- Born: 14 March 1936 Urulikunnath, Pala, Travancore, India
- Died: 15 July 2026 (aged 90) Kottayam, Kerala, India
- Known for: Nokkuvidya pavakali puppetry
- Spouse: Shivarama Panicker
- Children: 3
- Awards: Padma Shri

= Moozhikkal Pankajakshi =

Indian puppeteer (1936–2026)

Moozhikkal Pankajakshi (14 March 1936 – 15 July 2026) was an Indian expert in Nokkuvidya pavakali, a form of puppetry. She was awarded her country's fourth highest civilian award, the Padma Shri, in 2020.

== Life and career ==
Pankajakshi Moozhikkal Sivaraman, popularly known as Moozhikkal Pankajakshi Amma, was born on 14 March 1936, at Urulikunnath, Pala, Kottayam district. She dropped out of school midway due to financial difficulties.
Pankajakshiamma started learning Nokkuvidya from her mother Paappiyamma. She who learned Nokkuvidya at the age of eleven, later used to perform it with songs written by her husband after her marriage.

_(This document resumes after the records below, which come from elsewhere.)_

Dietary Carbohydrates
Homo sapiens, Comparative Toxicogenomics Database, MeSH D004040

Dietary Carbohydrates results in decreased expression of mRNA:
- ABHD2, AKR1A1, AMIGO2, BTBD7, CA4, CCDC12, CCND2, CD34, CHST10, CRTAP, CSNK2A1, CWC27, DDR1, DDX17, EIF1, ELL2, ENO1, FAM89A, FDFT1, FTH1P5, FXR1, GAS7, GLG1, GOLGA2, H3-3B, IGFBP5, INSR, KLC1, KLHL23, LGALS1, LIPE, MRPL55, MRPS30, MTDH, MTMR12, PAIP1, PDXDC1, PELO, PEX16, PGRMC2, PLXNB2, POLD4, PPIG, PPP1R12B, RAB18, RAB6B, SCAF11, SDC2, SFRP1, SLC25A6, SYNCRIP, TCEAL1, TCF25, TCF7L2, TFE3, TMEM214, TNFRSF1A, TRARG1, TWIST2, UBA2, VAPB, WDR45B, WIPI2, YAF2, ZBTB4, ZNF791 (PMID 17490981)
- CXCL8, IL6 (PMID 12533503)

Dietary Carbohydrates results in increased expression of mRNA:
- ADAMTS1, AKAP8L, APOLD1, ARL6IP6, ATP1B3, BLNK, C2CD5, CARD8, CCL18, CD86, CNDP2, COPS9, CTBP2, CYP1B1, DDX5, DUSP6, EIF4E, EWSR1, FABP5, GALNT2, HSPA1B, HSPA8, HSPE1, IER5, IL10RA, KLF4, KPNA2, LGMN, MAN2A1, MBNL2, MKNK2, MSX1, MYO1E, NACC2, NBPF1, NDFIP2, NDUFC1, NID1, NSMCE3, PIK3C2B, PLEKHB2, PRDX6, PRINS, QTRT2, RSRP1, SAMHD1, SGK1, SLC40A1, SMOC2, SRGAP2C, STRN, TCIM, TIA1, TIMP3, TMX1, ZNF443, ZNF573 (PMID 17490981)

Dietary Carbohydrates results in decreased expression of protein:
- IL10, IL1RN, IL6 (PMID 12533503)

Interactions in context:
- [Dietary Carbohydrates co-treated with Acetaminophen] results in decreased expression of BNIP3 mRNA (PMID 17093179)
- [Dietary Carbohydrates co-treated with Acetaminophen] results in increased expression of CD14 mRNA (PMID 17093179)
- [Dietary Carbohydrates co-treated with Acetaminophen] results in decreased expression of CD2 mRNA (PMID 17093179)
- [Dietary Carbohydrates co-treated with Acetaminophen] results in decreased expression of CD69 mRNA (PMID 17093179)
- [Dietary Carbohydrates co-treated with Acetaminophen] results in increased expression of CD93 mRNA (PMID 17093179)
- [Dietary Carbohydrates co-treated with Acetaminophen] results in increased expression of DAPK1 mRNA (PMID 17093179)
- [Dietary Carbohydrates co-treated with Acetaminophen] results in increased expression of DDIT4 mRNA (PMID 17093179)
- [Dietary Carbohydrates co-treated with Acetaminophen] results in increased expression of DHRS9 mRNA (PMID 17093179)
- [Dietary Carbohydrates co-treated with Acetaminophen] results in increased expression of GAA mRNA (PMID 17093179)
- [Dietary Carbohydrates co-treated with Acetaminophen] results in increased expression of GYG1 mRNA (PMID 17093179)
- [Dietary Carbohydrates co-treated with Acetaminophen] results in decreased expression of GZMA mRNA (PMID 17093179)
- [Dietary Carbohydrates co-treated with Acetaminophen] results in increased expression of HAL mRNA (PMID 17093179)
- [Dietary Fats co-treated with Dietary Carbohydrates] results in increased expression of IL1B mRNA (PMID 21289251)
- [Resveratrol co-treated with Plant Extracts] inhibits the reaction [[Dietary Fats co-treated with Dietary Carbohydrates] results in increased expression of IL1B mRNA] (PMID 21289251)
- [Resveratrol co-treated with Polyphenols] inhibits the reaction [[Dietary Fats co-treated with Dietary Carbohydrates] results in increased expression of IL1B mRNA] (PMID 21289251)
- [Dietary Carbohydrates co-treated with Acetaminophen] results in increased expression of IMPDH1 mRNA (PMID 17093179)
- [Dietary Fats co-treated with Dietary Carbohydrates] affects the expression of INS protein (PMID 22551950)
- [Dietary Fats co-treated with Dietary Carbohydrates] results in increased expression of KEAP1 protein (PMID 21289251)
- [Resveratrol co-treated with Plant Extracts] inhibits the reaction [[Dietary Fats co-treated with Dietary Carbohydrates] results in increased expression of KEAP1 protein] (PMID 21289251)
- [Resveratrol co-treated with Polyphenols] inhibits the reaction [[Dietary Fats co-treated with Dietary Carbohydrates] results in increased expression of KEAP1 protein] (PMID 21289251)
- [Dietary Carbohydrates co-treated with Acetaminophen] results in decreased expression of KLRD1 mRNA (PMID 17093179)
- [Dietary Carbohydrates co-treated with Acetaminophen] results in decreased expression of KLRF1 mRNA (PMID 17093179)
- [Dietary Carbohydrates co-treated with Acetaminophen] results in decreased expression of LDHB mRNA (PMID 17093179)
- [Dietary Carbohydrates co-treated with Acetaminophen] results in decreased expression of LEF1 mRNA (PMID 17093179)
- [Dietary Fats co-treated with Dietary Carbohydrates] affects the expression of LIPE protein (PMID 22551950)
- [Dietary Carbohydrates co-treated with Acetaminophen] results in decreased expression of MAL mRNA (PMID 17093179)
- [Dietary Carbohydrates co-treated with Acetaminophen] results in decreased expression of MOAP1 mRNA (PMID 17093179)
- [Dietary Fats co-treated with Dietary Carbohydrates] results in increased expression of NCF1 protein (PMID 21289251)
- [Resveratrol co-treated with Plant Extracts] inhibits the reaction [[Dietary Fats co-treated with Dietary Carbohydrates] results in increased expression of NCF1 protein] (PMID 21289251)
- [Resveratrol co-treated with Polyphenols] inhibits the reaction [[Dietary Fats co-treated with Dietary Carbohydrates] results in increased expression of NCF1 protein] (PMID 21289251)
- [Dietary Fats co-treated with Dietary Carbohydrates] results in decreased activity of NFE2L2 protein (PMID 21289251)
- [Resveratrol co-treated with Plant Extracts] inhibits the reaction [[Dietary Fats co-treated with Dietary Carbohydrates] results in decreased activity of NFE2L2 protein] (PMID 21289251)
- [Resveratrol co-treated with Polyphenols] inhibits the reaction [[Dietary Fats co-treated with Dietary Carbohydrates] results in decreased activity of NFE2L2 protein] (PMID 21289251)
- [Dietary Carbohydrates co-treated with Acetaminophen] results in decreased expression of NFKBIA mRNA (PMID 17093179)
- [Dietary Carbohydrates co-treated with Acetaminophen] results in decreased expression of PDCD4 mRNA (PMID 17093179)
- PLIN1 gene SNP affects the susceptibility to Dietary Carbohydrates (PMID 16732014)
- [Dietary Fats co-treated with Dietary Carbohydrates] affects the expression of PNPLA2 protein (PMID 22551950)
- [Dietary Carbohydrates co-treated with Acetaminophen] results in decreased expression of PRKCH mRNA (PMID 17093179)
- [Dietary Carbohydrates co-treated with Acetaminophen] results in decreased expression of PRKCQ mRNA (PMID 17093179)
- [Dietary Carbohydrates co-treated with Acetaminophen] results in increased expression of PSAP mRNA (PMID 17093179)
- [Dietary Carbohydrates co-treated with Acetaminophen] results in increased expression of PYGL mRNA (PMID 17093179)
- [Dietary Carbohydrates co-treated with Acetaminophen] results in decreased expression of RASGRP1 mRNA (PMID 17093179)
- [Dietary Carbohydrates co-treated with Acetaminophen] results in decreased expression of SCP2 mRNA (PMID 17093179)
- [Dietary Carbohydrates co-treated with Acetaminophen] results in increased expression of SIGLEC5 mRNA (PMID 17093179)
- [Dietary Fats co-treated with Dietary Carbohydrates] results in increased expression of SOCS3 protein (PMID 21289251)
- [Resveratrol co-treated with Plant Extracts] inhibits the reaction [[Dietary Fats co-treated with Dietary Carbohydrates] results in increased expression of SOCS3 protein] (PMID 21289251)
- [Resveratrol co-treated with Polyphenols] inhibits the reaction [[Dietary Fats co-treated with Dietary Carbohydrates] results in increased expression of SOCS3 protein] (PMID 21289251)
- [Dietary Carbohydrates co-treated with Acetaminophen] results in increased expression of TNFSF13 mRNA (PMID 17093179)

Effects on cell and tissue processes:
- Dietary Carbohydrates results in decreased lead ion transport, in Blood (PMID 23238610)
- [Dietary Carbohydrates results in decreased lead ion transport] which results in decreased abundance of Lead, in Blood (PMID 23238610)
- Dietary Carbohydrates results in decreased metal ion transport, in Blood (PMID 23238610)
- [Dietary Carbohydrates results in decreased metal ion transport] which results in decreased abundance of Mercury, in Blood (PMID 23238610)
Triosephosphate isomerase (gene TPIA, UniProt Q8E0H0, HMDBP13289); also called TIM, TPI, Triose-phosphate isomerase

Organism: Streptococcus agalactiae 2603V/R
EC: 5.3.1.1
Specific function: Involved in the gluconeogenesis. Catalyzes stereospecifically the conversion of dihydroxyacetone phosphate (DHAP) to D-glyceraldehyde-3-phosphate (G3P).
Domains: TIM (PF00121)

Reactions:
Glyceraldehyde 3-phosphate = Dihydroxyacetone phosphate (experimental data; R01015)

Pathways:
Biosynthesis of amino acids (map01230); Biosynthesis of secondary metabolites (map01110); Carbon metabolism (map01200); Fructose and mannose metabolism (map00051); gluconeogenesis; glycolysis; Glycolysis / Gluconeogenesis (map00010); Inositol phosphate metabolism (map00562); Microbial metabolism in diverse environments (map01120)

Gene Ontology:
Biological process: gluconeogenesis; glycolysis
Cellular component: cytoplasm
Molecular function: triose-phosphate isomerase activity

References:
PMID 12200547
IC50:
- 0.0016 mM for ethyl 2-[(1-hydroxy-1,3-dihydro-2,1-benzoxaborol-6-yl)oxy]butanoate (pH 7.8, 37°C); Trypanosoma brucei [Ding 2011]
- 0.0021 mM for ethyl 2-[(1-hydroxy-1,3-dihydro-2,1-benzoxaborol-6-yl)oxy]-2-methylpropanoate (pH 7.8, 37°C); Trypanosoma brucei [Ding 2011]
- 0.0025 mM for 2-[(1-hydroxy-1,3-dihydro-2,1-benzoxaborol-6-yl)oxy]pentan-3-one (pH 7.8, 37°C); Trypanosoma brucei [Ding 2011]
- 0.0028 mM for ethyl 2-[(1-hydroxy-1,3-dihydro-2,1-benzoxaborol-6-yl)oxy]propanoate (pH 7.8, 37°C); Trypanosoma brucei [Ding 2011]
- 0.0029 mM for 3-[(1-hydroxy-1,3-dihydro-2,1-benzoxaborol-6-yl)oxy]heptan-4-one (pH 7.8, 37°C); Trypanosoma brucei [Ding 2011]
- 0.0035 mM for 3-[(1-hydroxy-1,3-dihydro-2,1-benzoxaborol-6-yl)oxy]pentan-2-one (pH 7.8, 37°C); Trypanosoma brucei [Ding 2011]
- 0.0035 mM for ethyl [(1-hydroxy-1,3-dihydro-2,1-benzoxaborol-6-yl)oxy]acetate (pH 7.8, 37°C); Trypanosoma brucei [Ding 2011]
- 0.0036 mM for methyl [(1-hydroxy-1,3-dihydro-2,1-benzoxaborol-6-yl)oxy]acetate (pH 7.8, 37°C); Trypanosoma brucei [Ding 2011]
- 0.0038 mM for 3-[(1-hydroxy-1,3-dihydro-2,1-benzoxaborol-6-yl)oxy]butan-2-one (pH 7.8, 37°C); Trypanosoma brucei [Ding 2011]
- 0.0045 mM for 3-[(1-hydroxy-1,3-dihydro-2,1-benzoxaborol-6-yl)oxy]-4-methylpentan-2-one (pH 7.8, 37°C); Trypanosoma brucei [Ding 2011]
- 0.005 mM for 3-[(1-hydroxy-1,3-dihydro-2,1-benzoxaborol-6-yl)oxy]-3-methylbutan-2-one (pH 7.8, 37°C); Trypanosoma brucei [Ding 2011]
- 0.0074 mM for tert-butyl [(1-hydroxy-1,3-dihydro-2,1-benzoxaborol-6-yl)oxy]acetate (pH 7.8, 37°C); Trypanosoma brucei [Ding 2011]
- 0.013 mM for 6-ethoxy-2,1-benzoxaborol-1(3H)-ol (pH 7.8, 37°C); Trypanosoma brucei [Ding 2011]
- 0.0158 mM for 6-(propan-2-yloxy)-2,1-benzoxaborol-1(3H)-ol (pH 7.8, 37°C); Trypanosoma brucei [Ding 2011]
- 0.0167 mM for ethyl 3-(1-hydroxy-1,3-dihydro-2,1-benzoxaborol-6-yl)propanoate (pH 7.8, 37°C); Trypanosoma brucei [Ding 2011]
- 0.0221 mM for 2,1-benzoxaborol-1(3H)-ol (pH 7.8, 37°C); Trypanosoma brucei [Ding 2011]
- 0.0256 mM for 6-[(2-fluorobenzyl)oxy]-2,1-benzoxaborol-1(3H)-ol (pH 7.8, 37°C); Trypanosoma brucei [Ding 2011]
- 0.0272 mM for 1-[(1-hydroxy-1,3-dihydro-2,1-benzoxaborol-6-yl)oxy]butan-2-one (pH 7.8, 37°C); Trypanosoma brucei [Ding 2011]
- 0.0306 mM for 6-(benzyloxy)-2,1-benzoxaborol-1(3H)-ol (pH 7.8, 37°C); Trypanosoma brucei [Ding 2011]
- 0.0308 mM for 1-[(1-hydroxy-1,3-dihydro-2,1-benzoxaborol-6-yl)oxy]pentan-2-one (pH 7.8, 37°C); Trypanosoma brucei [Ding 2011]
- 0.0309 mM for 2,1-benzoxaborole-1,6(3H)-diol (pH 7.8, 37°C); Trypanosoma brucei [Ding 2011]
- 0.0309 mM for 6-propoxy-2,1-benzoxaborol-1(3H)-ol (pH 7.8, 37°C); Trypanosoma brucei [Ding 2011]
- 0.0314 mM for 3-[(1-hydroxy-1,3-dihydro-2,1-benzoxaborol-6-yl)oxy]hexan-2-one (pH 7.8, 37°C); Trypanosoma brucei [Ding 2011]
- 0.0323 mM for 1-hydroxy-1,3-dihydro-2,1-benzoxaborol-6-yl cyclohexylcarbamate (pH 7.8, 37°C); Trypanosoma brucei [Ding 2011]
- 0.0417 mM for ethyl [(1-hydroxy-1,3-dihydro-2,1-benzoxaborol-6-yl)oxy](phenyl)acetate (pH 7.8, 37°C); Trypanosoma brucei [Ding 2011]
- 0.0431 mM for 1-hydroxy-1,3-dihydro-2,1-benzoxaborol-6-yl phenylcarbamate (pH 7.8, 37°C); Trypanosoma brucei [Ding 2011]
- 0.0543 mM for 6-butoxy-2,1-benzoxaborol-1(3H)-ol (pH 7.8, 37°C); Trypanosoma brucei [Ding 2011]
- 0.063 mM for 6-(quinolin-2-yloxy)-2,1-benzoxaborol-1(3H)-ol (pH 7.8, 37°C); Trypanosoma brucei [Ding 2011]
- 0.0676 mM for 1-[(1-hydroxy-1,3-dihydro-2,1-benzoxaborol-6-yl)oxy]-4-methylpentan-2-one (pH 7.8, 37°C); Trypanosoma brucei [Ding 2011]
- 0.0713 mM for 6-(2,2-dimethoxyethoxy)-2,1-benzoxaborol-1(3H)-ol (pH 7.8, 37°C); Trypanosoma brucei [Ding 2011]
- 0.0777 mM for N-ethyl-2-[(1-hydroxy-1,3-dihydro-2,1-benzoxaborol-6-yl)oxy]acetamide (pH 7.8, 37°C); Trypanosoma brucei [Ding 2011]
- 0.1 mM for 2-[3-[(1-hydroxy-1,3-dihydro-2,1-benzoxaborol-6-yl)oxy]propyl]-1H-isoindole-1,3(2H)-dione (above, pH 7.8, 37°C); Trypanosoma brucei [Ding 2011]
- 0.1 mM for 6-(2-methoxyethoxy)-2,1-benzoxaborol-1(3H)-ol (above, pH 7.8, 37°C); Trypanosoma brucei [Ding 2011]
- 0.1 mM for 6-(cyclohexylmethoxy)-2,1-benzoxaborol-1(3H)-ol (above, pH 7.8, 37°C); Trypanosoma brucei [Ding 2011]
- 0.1 mM for 6-(pyridin-2-ylmethoxy)-2,1-benzoxaborol-1(3H)-ol (above, pH 7.8, 37°C); Trypanosoma brucei [Ding 2011]
- 0.1 mM for 6-[(3-hydroxypentan-2-yl)oxy]-2,1-benzoxaborol-1(3H)-ol (above, pH 7.8, 37°C); Trypanosoma brucei [Ding 2011]
- 0.1 mM for [(1-hydroxy-1,3-dihydro-2,1-benzoxaborol-6-yl)oxy]acetaldehyde (above, pH 7.8, 37°C); Trypanosoma brucei [Ding 2011]
- 0.1 mM for [(1-hydroxy-1,3-dihydro-2,1-benzoxaborol-6-yl)oxy]acetic acid (above, pH 7.8, 37°C); Trypanosoma brucei [Ding 2011]
- 0.1 mM for N-tert-butyl-2-[(1-hydroxy-1,3-dihydro-2,1-benzoxaborol-6-yl)oxy]acetamide (above, I114pH 7.8, 37°C); Trypanosoma brucei [Ding 2011]
- 0.1 mM for tert-butyl [2-[(1-hydroxy-1,3-dihydro-2,1-benzoxaborol-6-yl)oxy]ethyl]carbamate (above, pH 7.8, 37°C); Trypanosoma brucei [Ding 2011]
- 0.209 mM for (2E)-3-(1-hydroxy-1,3-dihydro-2,1-benzoxaborol-6-yl)-1-phenylprop-2-en-1-one (pH 7.8, 37°C); Trypanosoma brucei [Ding 2011]
- 0.412 mM for (2E)-3-(1-hydroxy-1,3-dihydro-2,1-benzoxaborol-7-yl)-1-phenylprop-2-en-1-one (pH 7.8, 37°C); Trypanosoma brucei [Ding 2011]
- 0.541 mM for 7-(3-hydroxypropyl)-2,1-benzoxaborol-1(3H)-ol (pH 7.8, 37°C); Trypanosoma brucei [Ding 2011]
- 0.578 mM for ethyl (2E)-3-(1-hydroxy-1,3-dihydro-2,1-benzoxaborol-6-yl)prop-2-enoate (pH 7.8, 37°C); Trypanosoma brucei [Ding 2011]
- 0.688 mM for 6-(3-hydroxypropyl)-2,1-benzoxaborol-1(3H)-ol (pH 7.8, 37°C); Trypanosoma brucei [Ding 2011]
- 1 mM for (E)-[3-(1,3-dihydro-1-hydroxy-2,1-benzoxaborol-7-yl)]acrylic acid ethyl ester (above, pH 7.8, 37°C); Trypanosoma brucei [Ding 2011]
- 1 mM for ethyl 3-(1-hydroxy-1,3-dihydro-2,1-benzoxaborol-7-yl)propanoate (above, pH 7.8, 37°C); Trypanosoma brucei [Ding 2011]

A Nokkuvidya Pavakali performer for over 60 years, due to old age, vision loss and memory loss, she stopped performing Nokkuvidya at the age of 72. After that she taught the folk art form to her granddaughter Renjini.

===Personal life and death===
Pankajakshi Amma married Shivarama Panicker of Monippally near Uzhavoor, Kottayam district, at the age of 20. The couple had three children, Vijayan, Radhamani and Shiva. She lived in Monippally with her daughter Radhamani.

Pankajakshi died at a private hospital in Koothattukulam, Kerala, on 15 July 2026, after a prolonged illness related to old age. She was 90.

==Awards and honours==
Pankajakshi received several awards including Padma Shri (2020), India's fourth highest civilian honour and fellowship from Kerala Folklore Academy (2012). In 2008, as part of the Kerala Tourism Festival, she performed at Paris. Apart from this Pankajakshi Amma had performed Nokuvidya in many venues in Kerala and outside Kerala.

==Works on her==
Reshmi Radhakrishnan's documentary film Nokkuvidya, The life of a lone string puppeteer, screened at the International Documentary and Short Film Festival of Kerala, is about Nokkuvidya and its performer Pankajakshi.